▶ **SOURCE INFORMATION**:

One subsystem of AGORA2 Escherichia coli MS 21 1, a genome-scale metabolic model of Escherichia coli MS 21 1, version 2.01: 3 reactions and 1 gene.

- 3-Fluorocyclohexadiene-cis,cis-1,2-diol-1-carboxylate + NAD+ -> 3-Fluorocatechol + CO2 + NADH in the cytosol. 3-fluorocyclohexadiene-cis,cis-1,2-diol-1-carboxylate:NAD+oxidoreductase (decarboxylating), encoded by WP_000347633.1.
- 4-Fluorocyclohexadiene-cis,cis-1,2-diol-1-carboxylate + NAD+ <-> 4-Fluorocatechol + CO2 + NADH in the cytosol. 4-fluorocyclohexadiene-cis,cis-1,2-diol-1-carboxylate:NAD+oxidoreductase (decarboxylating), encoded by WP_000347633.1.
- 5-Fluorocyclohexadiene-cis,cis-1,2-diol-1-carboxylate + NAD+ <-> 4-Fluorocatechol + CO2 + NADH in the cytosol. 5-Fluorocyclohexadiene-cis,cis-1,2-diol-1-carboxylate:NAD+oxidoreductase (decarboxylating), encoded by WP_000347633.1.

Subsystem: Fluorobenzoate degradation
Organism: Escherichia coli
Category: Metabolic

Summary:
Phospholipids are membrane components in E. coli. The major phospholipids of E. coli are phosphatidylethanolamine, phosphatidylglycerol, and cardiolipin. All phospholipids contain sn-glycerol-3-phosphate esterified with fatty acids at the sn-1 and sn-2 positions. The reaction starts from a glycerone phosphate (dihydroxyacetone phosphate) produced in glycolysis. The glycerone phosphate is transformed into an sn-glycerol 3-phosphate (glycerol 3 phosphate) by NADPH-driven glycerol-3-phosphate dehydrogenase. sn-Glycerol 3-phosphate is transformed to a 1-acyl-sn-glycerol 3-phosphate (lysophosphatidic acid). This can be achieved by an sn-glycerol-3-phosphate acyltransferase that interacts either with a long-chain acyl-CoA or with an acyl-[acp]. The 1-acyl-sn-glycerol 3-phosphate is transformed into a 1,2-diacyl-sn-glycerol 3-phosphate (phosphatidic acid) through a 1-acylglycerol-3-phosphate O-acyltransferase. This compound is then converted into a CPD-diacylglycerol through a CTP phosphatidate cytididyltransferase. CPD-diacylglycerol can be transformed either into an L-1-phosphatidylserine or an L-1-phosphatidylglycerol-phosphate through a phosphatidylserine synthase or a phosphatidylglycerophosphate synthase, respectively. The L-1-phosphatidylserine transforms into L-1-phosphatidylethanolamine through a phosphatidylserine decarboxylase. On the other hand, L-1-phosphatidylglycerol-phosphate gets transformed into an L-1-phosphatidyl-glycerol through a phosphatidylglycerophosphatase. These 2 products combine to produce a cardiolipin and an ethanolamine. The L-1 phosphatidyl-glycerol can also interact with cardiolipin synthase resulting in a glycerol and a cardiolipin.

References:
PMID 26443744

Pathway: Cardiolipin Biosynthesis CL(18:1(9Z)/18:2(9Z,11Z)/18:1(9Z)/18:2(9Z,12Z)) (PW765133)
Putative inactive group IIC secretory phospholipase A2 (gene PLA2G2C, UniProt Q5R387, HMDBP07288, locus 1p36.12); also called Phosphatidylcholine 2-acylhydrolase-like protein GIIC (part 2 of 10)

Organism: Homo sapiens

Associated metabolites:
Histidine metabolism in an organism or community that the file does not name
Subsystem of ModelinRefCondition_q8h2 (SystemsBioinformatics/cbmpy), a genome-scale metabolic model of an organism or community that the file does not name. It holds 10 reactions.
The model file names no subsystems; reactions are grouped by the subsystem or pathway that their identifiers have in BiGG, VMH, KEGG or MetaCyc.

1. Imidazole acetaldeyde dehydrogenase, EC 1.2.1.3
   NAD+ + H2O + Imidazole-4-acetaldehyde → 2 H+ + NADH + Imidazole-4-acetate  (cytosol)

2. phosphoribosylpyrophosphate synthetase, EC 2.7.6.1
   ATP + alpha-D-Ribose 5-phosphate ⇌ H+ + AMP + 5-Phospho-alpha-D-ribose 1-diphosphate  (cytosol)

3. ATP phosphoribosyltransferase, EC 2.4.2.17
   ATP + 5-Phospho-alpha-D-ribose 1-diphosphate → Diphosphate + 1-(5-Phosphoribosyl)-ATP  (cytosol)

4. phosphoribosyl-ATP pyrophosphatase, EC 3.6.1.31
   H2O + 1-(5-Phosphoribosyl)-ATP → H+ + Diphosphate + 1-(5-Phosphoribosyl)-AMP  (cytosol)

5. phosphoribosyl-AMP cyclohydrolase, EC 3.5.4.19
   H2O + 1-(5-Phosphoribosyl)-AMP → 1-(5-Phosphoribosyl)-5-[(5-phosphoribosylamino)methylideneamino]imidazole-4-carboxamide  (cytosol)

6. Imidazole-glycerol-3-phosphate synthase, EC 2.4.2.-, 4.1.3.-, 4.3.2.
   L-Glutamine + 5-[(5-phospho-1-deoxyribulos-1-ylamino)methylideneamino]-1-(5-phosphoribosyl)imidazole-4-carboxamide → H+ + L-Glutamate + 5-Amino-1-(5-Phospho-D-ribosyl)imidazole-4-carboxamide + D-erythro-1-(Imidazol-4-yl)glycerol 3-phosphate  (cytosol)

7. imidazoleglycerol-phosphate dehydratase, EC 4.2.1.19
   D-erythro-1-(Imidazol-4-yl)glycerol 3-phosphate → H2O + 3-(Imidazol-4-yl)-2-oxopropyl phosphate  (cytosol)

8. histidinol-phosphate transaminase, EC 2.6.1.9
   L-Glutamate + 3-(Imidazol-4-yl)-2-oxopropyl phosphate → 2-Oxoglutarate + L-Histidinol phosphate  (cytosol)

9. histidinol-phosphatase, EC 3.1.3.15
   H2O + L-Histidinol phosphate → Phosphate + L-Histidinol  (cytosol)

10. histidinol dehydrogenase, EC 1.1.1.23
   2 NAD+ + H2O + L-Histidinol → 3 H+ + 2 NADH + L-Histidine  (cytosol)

▶ **DIRECTIONS**:
Would you output every record above exactly as it stands?

▶ **RESPONSE TO THE EXERCISE**:
One subsystem of AGORA2 Escherichia coli MS 21 1, a genome-scale metabolic model of Escherichia coli MS 21 1, version 2.01: 3 reactions and 1 gene.

- 3-Fluorocyclohexadiene-cis,cis-1,2-diol-1-carboxylate + NAD+ -> 3-Fluorocatechol + CO2 + NADH in the cytosol. 3-fluorocyclohexadiene-cis,cis-1,2-diol-1-carboxylate:NAD+oxidoreductase (decarboxylating), encoded by WP_000347633.1.
- 4-Fluorocyclohexadiene-cis,cis-1,2-diol-1-carboxylate + NAD+ <-> 4-Fluorocatechol + CO2 + NADH in the cytosol. 4-fluorocyclohexadiene-cis,cis-1,2-diol-1-carboxylate:NAD+oxidoreductase (decarboxylating), encoded by WP_000347633.1.
- 5-Fluorocyclohexadiene-cis,cis-1,2-diol-1-carboxylate + NAD+ <-> 4-Fluorocatechol + CO2 + NADH in the cytosol. 5-Fluorocyclohexadiene-cis,cis-1,2-diol-1-carboxylate:NAD+oxidoreductase (decarboxylating), encoded by WP_000347633.1.

Subsystem: Fluorobenzoate degradation
Organism: Escherichia coli
Category: Metabolic

Summary:
Phospholipids are membrane components in E. coli. The major phospholipids of E. coli are phosphatidylethanolamine, phosphatidylglycerol, and cardiolipin. All phospholipids contain sn-glycerol-3-phosphate esterified with fatty acids at the sn-1 and sn-2 positions. The reaction starts from a glycerone phosphate (dihydroxyacetone phosphate) produced in glycolysis. The glycerone phosphate is transformed into an sn-glycerol 3-phosphate (glycerol 3 phosphate) by NADPH-driven glycerol-3-phosphate dehydrogenase. sn-Glycerol 3-phosphate is transformed to a 1-acyl-sn-glycerol 3-phosphate (lysophosphatidic acid). This can be achieved by an sn-glycerol-3-phosphate acyltransferase that interacts either with a long-chain acyl-CoA or with an acyl-[acp]. The 1-acyl-sn-glycerol 3-phosphate is transformed into a 1,2-diacyl-sn-glycerol 3-phosphate (phosphatidic acid) through a 1-acylglycerol-3-phosphate O-acyltransferase. This compound is then converted into a CPD-diacylglycerol through a CTP phosphatidate cytididyltransferase. CPD-diacylglycerol can be transformed either into an L-1-phosphatidylserine or an L-1-phosphatidylglycerol-phosphate through a phosphatidylserine synthase or a phosphatidylglycerophosphate synthase, respectively. The L-1-phosphatidylserine transforms into L-1-phosphatidylethanolamine through a phosphatidylserine decarboxylase. On the other hand, L-1-phosphatidylglycerol-phosphate gets transformed into an L-1-phosphatidyl-glycerol through a phosphatidylglycerophosphatase. These 2 products combine to produce a cardiolipin and an ethanolamine. The L-1 phosphatidyl-glycerol can also interact with cardiolipin synthase resulting in a glycerol and a cardiolipin.

References:
PMID 26443744

Pathway: Cardiolipin Biosynthesis CL(18:1(9Z)/18:2(9Z,11Z)/18:1(9Z)/18:2(9Z,12Z)) (PW765133)
Putative inactive group IIC secretory phospholipase A2 (gene PLA2G2C, UniProt Q5R387, HMDBP07288, locus 1p36.12); also called Phosphatidylcholine 2-acylhydrolase-like protein GIIC (part 2 of 10)

Organism: Homo sapiens

Associated metabolites:
Histidine metabolism in an organism or community that the file does not name
Subsystem of ModelinRefCondition_q8h2 (SystemsBioinformatics/cbmpy), a genome-scale metabolic model of an organism or community that the file does not name. It holds 10 reactions.
The model file names no subsystems; reactions are grouped by the subsystem or pathway that their identifiers have in BiGG, VMH, KEGG or MetaCyc.

1. Imidazole acetaldeyde dehydrogenase, EC 1.2.1.3
   NAD+ + H2O + Imidazole-4-acetaldehyde → 2 H+ + NADH + Imidazole-4-acetate  (cytosol)

2. phosphoribosylpyrophosphate synthetase, EC 2.7.6.1
   ATP + alpha-D-Ribose 5-phosphate ⇌ H+ + AMP + 5-Phospho-alpha-D-ribose 1-diphosphate  (cytosol)

3. ATP phosphoribosyltransferase, EC 2.4.2.17
   ATP + 5-Phospho-alpha-D-ribose 1-diphosphate → Diphosphate + 1-(5-Phosphoribosyl)-ATP  (cytosol)

4. phosphoribosyl-ATP pyrophosphatase, EC 3.6.1.31
   H2O + 1-(5-Phosphoribosyl)-ATP → H+ + Diphosphate + 1-(5-Phosphoribosyl)-AMP  (cytosol)

5. phosphoribosyl-AMP cyclohydrolase, EC 3.5.4.19
   H2O + 1-(5-Phosphoribosyl)-AMP → 1-(5-Phosphoribosyl)-5-[(5-phosphoribosylamino)methylideneamino]imidazole-4-carboxamide  (cytosol)

6. Imidazole-glycerol-3-phosphate synthase, EC 2.4.2.-, 4.1.3.-, 4.3.2.
   L-Glutamine + 5-[(5-phospho-1-deoxyribulos-1-ylamino)methylideneamino]-1-(5-phosphoribosyl)imidazole-4-carboxamide → H+ + L-Glutamate + 5-Amino-1-(5-Phospho-D-ribosyl)imidazole-4-carboxamide + D-erythro-1-(Imidazol-4-yl)glycerol 3-phosphate  (cytosol)

7. imidazoleglycerol-phosphate dehydratase, EC 4.2.1.19
   D-erythro-1-(Imidazol-4-yl)glycerol 3-phosphate → H2O + 3-(Imidazol-4-yl)-2-oxopropyl phosphate  (cytosol)

8. histidinol-phosphate transaminase, EC 2.6.1.9
   L-Glutamate + 3-(Imidazol-4-yl)-2-oxopropyl phosphate → 2-Oxoglutarate + L-Histidinol phosphate  (cytosol)

9. histidinol-phosphatase, EC 3.1.3.15
   H2O + L-Histidinol phosphate → Phosphate + L-Histidinol  (cytosol)

10. histidinol dehydrogenase, EC 1.1.1.23
   2 NAD+ + H2O + L-Histidinol → 3 H+ + 2 NADH + L-Histidine  (cytosol)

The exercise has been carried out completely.